Too Old: How a Passport Photo Sent Me Spiraling

One picture cracked open her anxieties about aging, ambition, and beauty.

Too old, I think while Googling Patricia Lockwood, the author of the memoir I’m reading, Priestdaddy. It’s not that she’s too old, it’s me. Because she’s 42 and I’m 39, and she’s been publishing poetry and books since she was in her 20s and I’ve been the writer of an inconsistent blog for almost two decades. She’s 42, and I’m speeding by, legs gripping an asteroid like a pony, into a black hole. I’m halfway in the ground, the dark, I feel mostly dead but then I remember that I’m supposedly alive. 

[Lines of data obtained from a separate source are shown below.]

Carbohydrate-active enzymes of one genome, by CAZy family (locus or protein name [GenBank protein]).
Glycoside Hydrolases (GH) in 77 proteins; GlycosylTransferases (GT) in 40 proteins; Polysaccharide Lyases (PL) in 3 proteins; Carbohydrate Esterases (CE) in 3 proteins; Carbohydrate-Binding Modules (CBM) in 15 proteins

GH1 (3): BO218_08695 [APF34253.1]; BO218_10045 [APF35778.1]; BO218_07750 [APF34092.1]
GH2 (4): BO218_08300 [APF34180.1]; BO218_11265 [APF35812.1]; BO218_11640 [APF34754.1]; BO218_11580 [APF34745.1]
GH3 (4): BO218_09220 [APF34343.1]; BO218_08330 [APF34186.1]; BO218_06110 [APF33821.1]; BO218_09720 [APF34428.1]
GH5 (2): BO218_13700 [APF35869.1]; BO218_08455 [APF34210.1]
GH6 (2): BO218_10720 [APF34600.1]; BO218_13265 [APF35858.1]
GH10 (1): BO218_00925 [APF32936.1]
GH13 (10): BO218_10200 [APF34512.1]; BO218_00950 [APF32941.1]; BO218_11860 [APF34790.1]; BO218_11680 [APF34761.1]; BO218_12620 [APF34926.1]; BO218_02655 [APF35603.1]; BO218_03415 [APF35619.1]; BO218_13780 [APF35135.1]; BO218_12800 [APF34958.1]; BO218_09715 [APF34427.1]
GH15 (2): BO218_06925 [APF33952.1]; BO218_09040 [APF34316.1]
GH18 (1): BO218_13670 [APF35117.1]
GH20 (1): BO218_14570 [APF35278.1]
GH27 (1): BO218_15890 [APF35509.1]
GH30 (1): BO218_08095 [APF35739.1]
GH30+CBM13 (1): BO218_08150 [APF34155.1]
GH35 (2): BO218_08180 [APF34161.1]; BO218_08140 [APF35741.1]
GH36 (1): BO218_15895 [APF35510.1]
GH38 (2): BO218_13705 [APF35121.1]; BO218_14195 [APF35211.1]
GH39 (1): BO218_09605 [APF34408.1]
GH42 (2): BO218_07820 [APF34104.1]; BO218_01640 [APF33059.1]
GH43+GH43 (1): BO218_11150 [APF34675.1]
GH51 (4): BO218_08175 [APF34160.1]; BO218_08015 [APF34133.1]; BO218_15925 [APF35516.1]; BO218_08530 [APF34222.1]
GH53 (1): BO218_05515 [APF33717.1]
GH53+CBM61 (2): BO218_01620 [APF33055.1]; BO218_05510 [APF33716.1]
GH65 (1): BO218_06175 [APF35687.1]
GH71 (1): BO218_13820 [APF35142.1]
GH76 (1): BO218_10315 [APF34534.1]
GH76+CBM35 (1): BO218_10340 [APF34537.1]
GH77 (1): BO218_11135 [APF35806.1]
GH78 (3): BO218_09610 [APF34409.1]; BO218_08340 [APF34188.1]; BO218_11605 [APF34748.1]
GH88 (1): BO218_07945 [APF34122.1]
GH92 (1): BO218_13675 [APF35118.1]
GH95 (1): BO218_15855 [APF35504.1]
GH114 (1): BO218_04025 [APF35627.1]
GH125 (1): BO218_10335 [APF34536.1]
GH146 (2): BO218_12245 [APF34860.1]; BO218_15900 [APF35511.1]
GH154 (1): BO218_07970 [APF35734.1]
GH159 (1): BO218_08045 [APF34138.1]
GH170 (1): BO218_12305 [APF34871.1]
GH173 (1): BO218_11510 [APF34734.1]
GHnc (2): BO218_09575 [APF34402.1]; BO218_03445 [APF35620.1]
GT2 (16): BO218_15060 [APF35363.1]; BO218_13495 [APF35085.1]; BO218_14960 [APF35345.1]; BO218_09480 [APF34386.1]; BO218_04220 [APF33500.1]; BO218_13500 [APF35086.1]; BO218_07805 [APF35729.1]; BO218_15015 [APF35893.1]; BO218_04030 [APF35628.1]; BO218_15030 [APF35357.1]; BO218_13255 [APF35044.1]; BO218_02145 [APF33143.1]; BO218_15005 [APF35354.1]; BO218_06395 [APF33860.1]; BO218_13545 [APF35094.1]; BO218_15020 (fragment) [APF35355.1]
GT4 (13): BO218_07775 [APF34097.1]; BO218_01195 [APF32985.1]; BO218_13880 (fragment) [APF35153.1]; BO218_09130 [APF34331.1]; BO218_13510 [APF35088.1]; BO218_07790 [APF34100.1]; BO218_04870 [APF33607.1]; BO218_13505 [APF35087.1]; BO218_06045 [APF33809.1]; BO218_09125 [APF34330.1]; BO218_13845 [APF35147.1]; BO218_07765 [APF34095.1]; BO218_13490 [APF35084.1]
GT20 (1): BO218_03950 [APF33461.1]
GT28 (1): BO218_05280 [APF33676.1]
GT35 (1): BO218_00700 [APF35561.1]
GT39 (1): BO218_01610 [APF33053.1]
GT51 (2): BO218_16060 [APF35537.1]; BO218_00095 [APF32796.1]
GT119 (2): BO218_05285 [APF33677.1]; BO218_10875 [APF34629.1]
GTnc (3): BO218_15025 [APF35356.1]; BO218_14955 [APF35344.1]; BO218_15090 [APF35368.1]
PL33 (1): BO218_07975 [APF34127.1]
PL35+CBMnc+CBM96 (1): BO218_13520 (fragment) [APF35090.1]
CE7 (1): BO218_14505 [APF35265.1]
CE9 (1): BO218_14565 [APF35277.1]
CE12+PL11 (1): BO218_08145 [APF34154.1]
CBM4+CBM4+GH9 (1): BO218_05495 [APF33713.1]
CBM22+CBM22+GH10+CBMnc+CBM9 (1): BO218_08880 [APF34286.1]
CBM48+GH13 (4): BO218_12805 [APF34959.1]; BO218_03420 [APF33364.1]; BO218_12795 [APF34957.1]; BO218_03410 [APF33363.1]
CBM50+CBM50+CBM50+GH184 (1): BO218_05340 [APF35665.1]

Together, these records describe Microbacterium paludicola CC3.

“I saw a bad picture of myself yesterday and I’m still recovering,” I send in reply to my friends who are making their weekend plans. My passport expires in July, and I’m trying to get all my tasks out of the way before I sign off work for the holidays. I see my friend Lilli’s passport photo; it’s beautifully blown out, her skin looks like glass. I want that too. She takes me to the little photo shop in the Kotti neighborhood of Berlin. I’ve just walked 30 minutes in the dark with my contacts in lieu of my astigmatism glasses. I feel faint. The lights on the streets hurt my eyes, but I haven’t figured out why yet. I sit down on the little rolling chair between two softboxes, hopeful that their light might diffuse me into oblivion. The guy takes my picture, looks at the camera and grunts in disappointment, taking a reflective whiteboard and placing it under my face to ease the lines.

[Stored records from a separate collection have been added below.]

AGORA2 Prevotella multisaccharivorax DSM 17128: Vitamin B12 metabolism
Organism: Prevotella multisaccharivorax DSM 17128
6 reactions.
Reactions are grouped by the subsystem they have in other AGORA2 strains.

- ATP + Cobinamide + proton ⇌ Adenosyl cobinamide + triphosphate(5-) in the cytoplasm. Cobinamide adenyltransferase (EC 2.5.1.17), no gene assigned. MetaNetX MNXR81868.
- Adenosyl cobinamide + ATP → Adenosyl cobinamide phosphate + ADP + proton in the cytoplasm. Adenosyl cobinamide kinase (EC 2.7.1.156), no gene assigned. MetaNetX MNXR81559.
- Adenosyl cobinamide phosphate + GTP + proton → Adenosine-GDP-cobinamide + Diphosphate in the cytoplasm. Adenosyl cobinamide phosphate guanyltransferase (EC 2.7.1.156), no gene assigned. MetaNetX MNXR356.
- Adenosine-GDP-cobinamide + N1-(alpha-D-ribosyl)-5,6-dimethylbenzimidazole → Adenosylcobalamin + GMP + proton in the cytoplasm. Adenosylcobalamin 5-phosphate synthase (EC 3.1.3.73), no gene assigned. MetaNetX MNXR81563.
- 2 S-Adenosyl-L-methionine + Coproporphyrinogen III → 2 Carbon dioxide + 2 5-Deoxyadenosine + 2 L-methionine + Protoporphyrinogen IX in the cytoplasm. Oxygen Independent coproporphyrinogen-III oxidase (EC 1.3.99.22), no gene assigned. MetaNetX MNXR1273.
- N1-(5-Phospho-alpha-D-ribosyl)-5,6-dimethylbenzimidazole + Water → hydrogenphosphate + N1-(alpha-D-ribosyl)-5,6-dimethylbenzimidazole in the cytoplasm. alpha-ribazole 5-phosphate phosphatase (EC 3.1.3.-), no gene assigned. MetaNetX MNXR4671.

I stand up, still dizzy. I see my face on the monitor; my eyelid crease is drooping, my smile lines glaring at me like the twisting shape of an inflatable gas station balloon. My whole face feels like an Uncanny Valley portrait someone has placed in this tiny shop as a prank to unease me. The last decade of my hardship and perseverance is no longer a secret for me to keep, it’s a flashing banner on my aged face. Too old. What a joke. What a delusion. For years, I’ve seen the occasional unflattering photograph, and with a quick resolve, I tell myself, That’s not me. But here in this neighborhood, so far from my own, on a side quest to assuage myself that it’s not too late, reality has come to punch me in the jugular.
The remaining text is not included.